The high court’s conservative majority seemed inclined to rule against a convicted murderer’s request to have a minister lay hands and pray over him during his execution.

WASHINGTON (CN) — A man facing capital punishment found sympathy but likely no relief Tuesday as the Supreme Court weighed his request to have his spiritual adviser be allowed to touch him and pray out loud before he is executed.

The legitimacy of the inmate’s request and the possibility of the spiritual adviser attempting to interfere in the execution were among the questions that plagued the justices as they considered the case of Texas inmate John Ramirez, 37, who was convicted by a jury of capital murder and sentenced to death in December 2008.

Ramirez, a former Marine, was trying to get money to buy drugs in 2004 and accompanied by two women when he stabbed convenience store clerk Pablo Castro 29 times, slashed his throat and made off with a dollar and 25 cents. He fled to Mexico but was arrested in 2008.

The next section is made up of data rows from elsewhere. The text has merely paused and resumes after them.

Organism: Homo sapiens
Source: Enrichr library DisGeNET
Set type: genes associated with a disease
Resource: https://www.disgenet.org

Genes (51):
- SCGB3A1 (secretoglobin family 3A member 1)
- PTEN (phosphatase and tensin homolog)
- CCND1 (cyclin D1)
- ITGAX (integrin subunit alpha X)
- ZBTB33 (zinc finger and BTB domain containing 33)
- SLC22A3 (solute carrier family 22 member 3)
- AKR1C3 (aldo-keto reductase family 1 member C3)
- MIR375 (microRNA 375)
- PIK3CB (phosphatidylinositol-4,5-bisphosphate 3-kinase catalytic subunit beta)
- ADAM33 (ADAM metallopeptidase domain 33)
- BRCA1 (BRCA1 DNA repair associated)
- FGF3 (fibroblast growth factor 3)
- GATA3 (GATA binding protein 3)
- TP53 (tumor protein p53)
- MIR183 (microRNA 183)
- NOS1 (nitric oxide synthase 1)
- HSD17B2 (hydroxysteroid 17-beta dehydrogenase 2)
- HEMC
- ERBB2 (erb-b2 receptor tyrosine kinase 2)
- PIK3CD (phosphatidylinositol-4,5-bisphosphate 3-kinase catalytic subunit delta)
- CD274 (CD274 molecule)
- PGR (progesterone receptor)
- NR1D1 (nuclear receptor subfamily 1 group D member 1)
- NOS2 (nitric oxide synthase 2)
- LMNA (lamin A/C)
- CCND2 (cyclin D2)
- AR (androgen receptor)
- ESR1 (estrogen receptor 1)
- CCL27 (C-C motif chemokine ligand 27)
- KIT (KIT proto-oncogene, receptor tyrosine kinase)
- FUS (FUS DNA/RNA binding protein)
- CTLA4 (cytotoxic T-lymphocyte associated protein 4)
- PIK3CA (phosphatidylinositol-4,5-bisphosphate 3-kinase catalytic subunit alpha)
- CBFB (core-binding factor subunit beta)
- THRA (thyroid hormone receptor alpha)
- WNT11 (Wnt family member 11)
- OTUD4 (OTU deubiquitinase 4)
- DERL1 (derlin 1)
- FOXP1 (forkhead box P1)
- SULT1E1 (sulfotransferase family 1E member 1)
- SPARC (secreted protein acidic and cysteine rich)
- FGFR1 (fibroblast growth factor receptor 1)
- SEMA6A (semaphorin 6A)
- FMO2 (flavin containing dimethylaniline monoxygenase 2)
- CDH1 (cadherin 1)
- VEGFA (vascular endothelial growth factor A)
- FOXA1 (forkhead box A1)
- EGFL7 (EGF like domain multiple 7)
- TIMP1 (TIMP metallopeptidase inhibitor 1)
- PIK3CG (phosphatidylinositol-4,5-bisphosphate 3-kinase catalytic subunit gamma)
- PTGS2 (prostaglandin-endoperoxide synthase 2)

Gene set: Invasive Lobular Breast Carcinoma
microRNA set: LGR5
Species: Homo sapiens
Database: miEAA, miRTarBase mature

microRNAs (6):
hsa-miR-124-3p, hsa-miR-142-3p, hsa-miR-361-3p, hsa-miR-3679-3p, hsa-miR-526b-5p, hsa-miR-6793-3p
Gene list: GOMF_UBIQUITIN_LIGASE_COMPLEX_SCAFFOLD_ACTIVITY
Species: Mus musculus
Database: MSigDB 2026.2.Mm, GO molecular function
Description: ubiquitin ligase complex scaffold activity
Exact source: GO:0160072

Members (9):
- Cul1 (cullin 1)
- Cul2 (cullin 2)
- Cul3 (cullin 3)
- Cul4a (cullin 4A)
- Cul4b (cullin 4B)
- Cul5 (cullin 5)
- Cul7 (cullin 7)
- Ddb1 (damage specific DNA binding protein 1)
- Skp1 (S-phase kinase-associated protein 1)
- her: her<mat-1> PMID:9486796; her<1> PMID:9486796
- Hira: Hira<HR1> PMID:17967064
- Hs3st-B: Hs3st-B<6> PMID:25064676
- HtrA2: HtrA2<S236C.βTub85D> PMID:19118185; HtrA2<S266A.βTub85D> PMID:19118185
- hts: hts<1>
- hzg: hzg<C91> PMID:31491385; hzg<P69> PMID:31491385; hzg<N169> PMID:31491385
- Indy: Indy<P115> PMID:11852792
- iPLA2-VIA: iPLA2-VIA<Δ23> PMID:34506510
- jvl: jvl<1> PMID:21989913
- JYalpha: JYalpha<L> PMID:39804955
- l(1)12Bb: l(1)12Bb<20-221>; l(1)12Bb<9-117>
- lig: lig<P1> PMID:12524348
- limbo: limbo<1> PMID:7857635
- Lmx1a: Lmx1a<Δ1> PMID:29615466
- lncRNA:Hsromega: lncRNA:Hsrω<05241-R4> PMID:11910129; lncRNA:Hsrω<05241-R3> PMID:11910129; lncRNA:Hsrω<05241-R2> PMID:11910129; 2 more
- Lnk: Lnk<d07478> PMID:20417156
- lsr: lsr<Z1822> PMID:15166148
- lz (lozenge): lz<K>; lz<50j>; lz<52e>
- m: m<59>; m<68>
- M(3)96CF: M(3)96CF<2>
- M6: M6<EY07032> PMID:21603606; M6<Δ01-rev> PMID:21603606
- macrofine (macrofine): macrofine<1>
- mal: mal<28>; mal<21>; mal<30>; 6 more
- Marf1: Marf1<RL1> (recessive) PMID:30279526; Marf1<null> (recessive) PMID:30279526; Marf1<KO321> PMID:32243476
- mch: mch<1>
- mcl(2)Z0193: mcl(2)Z0193<Z0193> PMID:15166148
- mcl(2)Z0198: mcl(2)Z0198<Z0198> PMID:15166148
- mcl(2)Z0218: mcl(2)Z0218<Z0218> PMID:15166148
- mcl(2)Z0338: mcl(2)Z0338<Z0338> PMID:15166148
- mcl(2)Z0756: mcl(2)Z0756<Z0756> PMID:15166148
- mcl(2)Z2641: mcl(2)Z2641<Z2641> PMID:15166148
- mcl(2)Z3384: mcl(2)Z3384<Z3384> PMID:15166148
- mcl(2)Z3534: mcl(2)Z3534<Z3534> PMID:15166148
- mcl(2)Z4579: mcl(2)Z4579<Z4579> PMID:15166148
- mcl(2)Z5838: mcl(2)Z5838<Z5838> PMID:15166148
- mcl(3)Z0317: mcl(3)Z0317<Z0317> PMID:15166148
- mcl(3)Z0375: mcl(3)Z0375<Z0375> PMID:15166148
- mcl(3)Z0589 (mcl(3)Z0589): mcl(3)Z0589<Z0589> PMID:15166148
- mcl(3)Z0684: mcl(3)Z0684<Z0684> PMID:15166148
- mcl(3)Z0777 (mcl(3)Z0777): mcl(3)Z0777<Z0777> PMID:15166148
- mcl(3)Z1335: mcl(3)Z1335<Z1335> PMID:15166148
- mcl(3)Z1345: mcl(3)Z1345<Z1345> PMID:15166148
- mcl(3)Z1483: mcl(3)Z1483<Z1483> PMID:15166148
- mcl(3)Z1492: mcl(3)Z1492<Z1492> PMID:15166148
- mcl(3)Z1550: mcl(3)Z1550<Z1550> PMID:15166148
- mcl(3)Z1641: mcl(3)Z1641<Z1641> PMID:15166148
- mcl(3)Z1898: mcl(3)Z1898<Z1898> PMID:15166148
- mcl(3)Z1956: mcl(3)Z1956<Z1956> PMID:15166148
- mcl(3)Z2086: mcl(3)Z2086<Z2086> PMID:15166148
- mcl(3)Z2094: mcl(3)Z2094<Z2094> PMID:15166148
- mcl(3)Z2138: mcl(3)Z2138<Z2138> PMID:15166148
- mcl(3)Z2585: mcl(3)Z2585<Z2585> PMID:15166148
- mcl(3)Z2592: mcl(3)Z2592<Z2592> PMID:15166148
- mcl(3)Z2761: mcl(3)Z2761<Z2761> PMID:15166148
- mcl(3)Z3298 (mcl(3)Z3298): mcl(3)Z3298<Z3298> PMID:15166148
- mcl(3)Z3320: mcl(3)Z3320<Z3320> PMID:15166148
- mcl(3)Z3370: mcl(3)Z3370<Z3370> PMID:15166148
- mcl(3)Z3401: mcl(3)Z3401<Z3401> PMID:15166148
- mcl(3)Z3426: mcl(3)Z3426<Z3426> PMID:15166148
- mcl(3)Z3808 (mcl(3)Z3808): mcl(3)Z3808<Z3808> PMID:15166148
- mcl(3)Z3822: mcl(3)Z3822<Z3822> PMID:15166148
- mcl(3)Z3946: mcl(3)Z3946<Z3946> PMID:15166148
- mcl(3)Z4085: mcl(3)Z4085<Z4085> PMID:15166148
- mcl(3)Z4141: mcl(3)Z4141<Z4141> PMID:15166148
- mcl(3)Z4617: mcl(3)Z4617<Z4617> PMID:15166148
- mcl(3)Z5121: mcl(3)Z5121<Z5121> PMID:15166148
- mcl(3)Z5468: mcl(3)Z5468<Z5468> PMID:15166148
Organism: Homo sapiens
Source: Harmonizome dataset GO Biological Process Annotations 2025
Set type: biological process
Association: gene-biological process associations from curated gene annotations
Measurement: association by literature curation

Genes (345):
TJP1, SMOX, EGF, RREB1, NTF3, F2R, PDGFRA, CCL1, DRD1, CXCL12, CCL4L1, PLET1, FOXP1, PRKD2, RHOB, SEMA3B, IGF1, RET, FAM107A, CASS4, EMC10, ARHGEF7, MIA3, CCR2, CCL19,
SEMA3E, WNT5A, ROCK2, FERMT1, SACK1H, DDRGK1, RICTOR, TNFSF18, ITGB1, CLASP2, EPHB2, CLDN4, ATOH8, ABL1, DAB2, S100A11, PIK3CB, PTK2B, ANGPT4, LAMB1, ZNF609, PDGFA, TNFRSF18, SMOC2, HIF1A,
VSIR, PROX1, CRIPTO3, RDX, EPHA4, TIAM1, PINK1, MYLK, SOX9, KIF20B, CD151, CCL18, PLAU, GRN, RAB11A, MYADM, CCR1, CCL14, VTN, ELP6, SRGAP2C, SYDE1, RNASE1, AGXT, CCL7,
SEMA4G, SEMA4A, AIF1, CLDN1, CDC42, SPRY2, ANGPTL3, F7, CX3CL1, ZNF304, CIB1, AAMP, NIPBL, AKT1, UBE2I, RHOC, IFNG, EPHA2, VEGFA, C1QBP, ADAM10, SDCBP, NTRK3, CPNE3, NEDD9,
RRAS, SERPINB3, SEMA5A, CDH13, SYNPO2, CARMIL1, PECAM1, GPLD1, CCL26, FN1, MAP4K4, CCN4, FER, RACK1, ARHGEF2, ZNF703, SPARC, GATA3, FBXO5, CLASP1, ANGPT1, LRRC15, APELA, MMP14, NSMF,
EDN1, NRP2, ANXA3, SEMA4D, NUMB, DAB2IP, PDGFB, RAPGEF2, SEMA4C, ADRA2A, CAPN7, PPP3CA, SOD2, TWIST2, ACTN4, FAM89B, TWIST1, FOXC2, ITGB1BP1, CCL5, HSPA8, HAS2, AGO2, CCL3, SEMA4B,
CEMIP, ADAM9, GFUS, PTP4A1, SEMA3G, ARHGEF39, PTPRC, PRKD1, TRADD, CCL25, EGFR, WNT5B, CCL16, CAV1, HDAC6, BCAS3, CARMIL2, INSL3, MTOR, HTN1, CCL3L1, SEMA6B, ITGA6, SEMA4F, IL1B,
PLPP3, TMSB15C, SOS1, SPHK1, STAT3, NCKAP1L, PPM1F, SNAI1, CALR, SEMA3A, INSR, TGFB1, TGFBR1, KIT, SEMA3D, PDGFD, SH3RF2, ACTG1, FUT1, CLDN3, PTK2, GRB7, SEMA3C, FAM110C, ADAM17,
GCNT2, PKN1, CCAR1, LGR6, TEK, CSF1, SPAG9, STX4, PROC, DOCK1, BSG, RIN2, CEP43, PRKCA, PLCG2, GNPDA1, SEMA6A, CLEC7A, SMURF2, FLT1, RIPOR1, INS, BCAR1, CEACAM6, PRKCE,
ZP3, CCL8, SYNE2, NRP1, ZNF580, MYO1E, HRAS, PLCG1, ITGAX, FAM110A, XBP1, FGR, CCL24, PFN1, SHTN1, PODXL, SEMA7A, IL4, CDH5, EPHA1, GLI1, FGF10, GLIPR2, SEMA5B, MDK,
XCL1, ZC3H12A, FBLN1, FGF1, CBLL1, MMP7, PLAA, PDGFRB, FSHB, CCL13, FERMT2, FGF13, PIK3R3, DMTN, XCL2, F2RL1, HSPA5, SUN2, PDCD10, FZD4, DOCK5, CASP8, BMPR2, ITGB3, CCL21,
ZNF268, PDPN, GPNMB, DAAM2, ELP3, ACVR1B, CRKL, RTN4, LAMC2, TGFB2, VIL1, SEMA3F, ETS1, ACVR1, LEF1, PDCD6, ELP5, CCL23, RHOD, IGF1R, MIEN1, TMEM201, DDR2, ENPP2, CLSTN1,
CXCL16, PDGFC, KDR, CHGA, FYCO1, NOTCH1, TRIP6, SEMA6D, SRC, EZH2, SASH1, MADCAM1, AKT2, FERMT3, CCL2, SNAI2, PIK3CG, CSF1R, TCAF2, MAZ, CCL11, ATM, MGAT5, RORA, BMP2,
F3, IGSF8, GPER1, MYOC, CREB3L4, RAB25, COL1A1, SMIM22, THBS1, CCL15, CCL4, WASHC1, TRIM32, SEMA6C, CCL22, HBEGF, SCARB1, FLT4, CXCR4, CTSH

Set: positive regulation of cell migration
Any process that activates or increases the frequency, rate or extent of cell migration. (Gene Ontology, GO_0030335)
Link: http://amigo.geneontology.org/amigo/term/GO:0030335
# Lrtm1

Organism: Mus musculus
Source: miEAA, miRTarBase mature

microRNAs (5):
- mmu-miR-669a-5p
- mmu-miR-669l-5p
- mmu-miR-669p-5p
- mmu-miR-669f-5p
- mmu-miR-3063-3p
Organism: Homo sapiens
Source: DisGeNET, all sources
Class: Neoplastic Process

Score below 0.1, mostly text-mined (8):
CDX4 CEBPA FANCB GATA2 JAK1 RELA STAT3 ZMYND8

Disease: Childhood Acute Erythroid Leukemia
UMLS: C1332937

Ramirez sued Texas prison officials after he realized that his Baptist minister, Dana Moore, would not be allowed to pray with him and lay hands on him in the death chamber “to help guide him into the afterlife” as he was executed with a lethal dose of pentobarbital – Texas’ method of carrying out executions. He said this violates his First Amendment right to the free exercise of religion and the Religious Land Use and Institutionalized Persons Act.

Houston-based attorney Seth Kretzer said Tuesday morning on behalf of Ramirez that, when they found out that the state would not allow laying of hands by a pastor during execution, they filed a complaint “within days.”

“Mr. Ramirez filed his request in July of 2021. The state sat on this for six weeks until we were right on the cusp of the execution,” Kretzer told justices Tuesday.

Speaking on behalf of the Texas Department of Criminal Justice Tuesday, however, Texas Solicitor General Judd Stone expressed doubts that Ramirez’s appeal was sincere, noting that Texas had granted the inmate’s request in April 2021 to have his pastor in the chamber during his execution.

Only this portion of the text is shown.